PMC4312014-pone.0117522.s009.xls-Up 1 2-Gene Symbol
Homo sapiens, Enrichr library Rummagene signatures

Study: PMC4312014
Set type: gene sets mined from supplementary tables of open-access papers
Resource: https://rummagene.com/

Labelled up (186):
ABCC10 ABCC2 ABLIM3 ACER2 ACTA2 ACVR2B ADCY4 AFAP1L1 ANGPTL4 ANKRD52 ARMCX1 ARRB1 ASB13 BHLHE40 BMP2K BPHL C3AR1 CASTOR1 CCND2 CCRL2 CD276 CD82 CDC37L1 CDC42EP2 CEACAM1
CEACAM5 CEACAM6 CEACAM7 CHD7 CHMP4B CHMP4BP1 CHN2 CLN8 CLSTN3 CNEP1R1 COLGALT1 CTSL CTSV DCBLD1 DCP2 DHRS7 DIAPH2 DICER1 DNAAF9 DUSP4 DYNLT5 DYSF EGFR EHD1 EMP1
EPHA4 ERO1A FAM171A1 FAM222B FAS FLVCR2 GAN GDPD5 GRK5 GSN GTF2B HBP1 HIPK3 HMGCS1 HOXB3 HOXB8 HSD17B10 IAH1 ICAM1 IFI27 IFI27L1 IFI27L2 IL10RB IL6R INSIG1
KANK3 KCTD13 KCTD20 KDR KLF13 KLHL6 LBH LIPG LMBR1L LNPK LONRF1 LRRC32 LSS MINK1 MMP15 NACC2 NADSYN1 NBEAL2 NECAP1 NOSTRIN NPC1 NR1H2 NRP2 OAS1 OR1L8
ORAI3 PBXIP1 PCDH12 PCTP PDCD1LG2 PDE2A PHLDB1 PIK3IP1 PIK3R2 PKD1L1 PLA2G15 PLAG1 PLD1 PLEKHG1 PLSCR4 PLXNB2 PPP2R1B PRKAB1 PRKCD PRRG1 PSG1 PSG3 PSG4 PSG6 PSG7
PSG8 PSG9 PTPN21 PTPRM PUDP RAB11FIP2 RALA RAMAC RAMACL RASGRP3 RHBDF1 RHOBTB1 RIN2 RNASET2 RNF187 RNF38 S1PR1 SESN1 SFT2D1 SH2D3C SLC17A5 SLC2A14 SLC2A3 SLC35D2 SLC39A6
SLC46A3 SLC66A3 SNCG SPRED1 SRD5A3 STRADB TAP1 TBC1D8 TGFBR2 THSD4 TLR6 TM6SF1 TMC7 TMED5 TMEM37 TMEM63B TNFAIP1 TNFRSF10A TNFRSF10B TNFRSF10C TNFRSF10D TNFRSF21 TNFSF4 TNRC6B TRIB1
TRIM8 TSPAN9 VWF WDR37 WFS1 YAE1 ZBTB34 ZDHHC9 ZFP57 ZNFX1 ZSWIM6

· · ·

### Assigned task:
Lines from the top of the data above through the line containing "ABCC10 ABCC2 ABLIM3" must be repeated exactly. All other lines stay out.

### Result of this task:
PMC4312014-pone.0117522.s009.xls-Up 1 2-Gene Symbol
Homo sapiens, Enrichr library Rummagene signatures

Study: PMC4312014
Set type: gene sets mined from supplementary tables of open-access papers
Resource: https://rummagene.com/

Labelled up (186):
ABCC10 ABCC2 ABLIM3 ACER2 ACTA2 ACVR2B ADCY4 AFAP1L1 ANGPTL4 ANKRD52 ARMCX1 ARRB1 ASB13 BHLHE40 BMP2K BPHL C3AR1 CASTOR1 CCND2 CCRL2 CD276 CD82 CDC37L1 CDC42EP2 CEACAM1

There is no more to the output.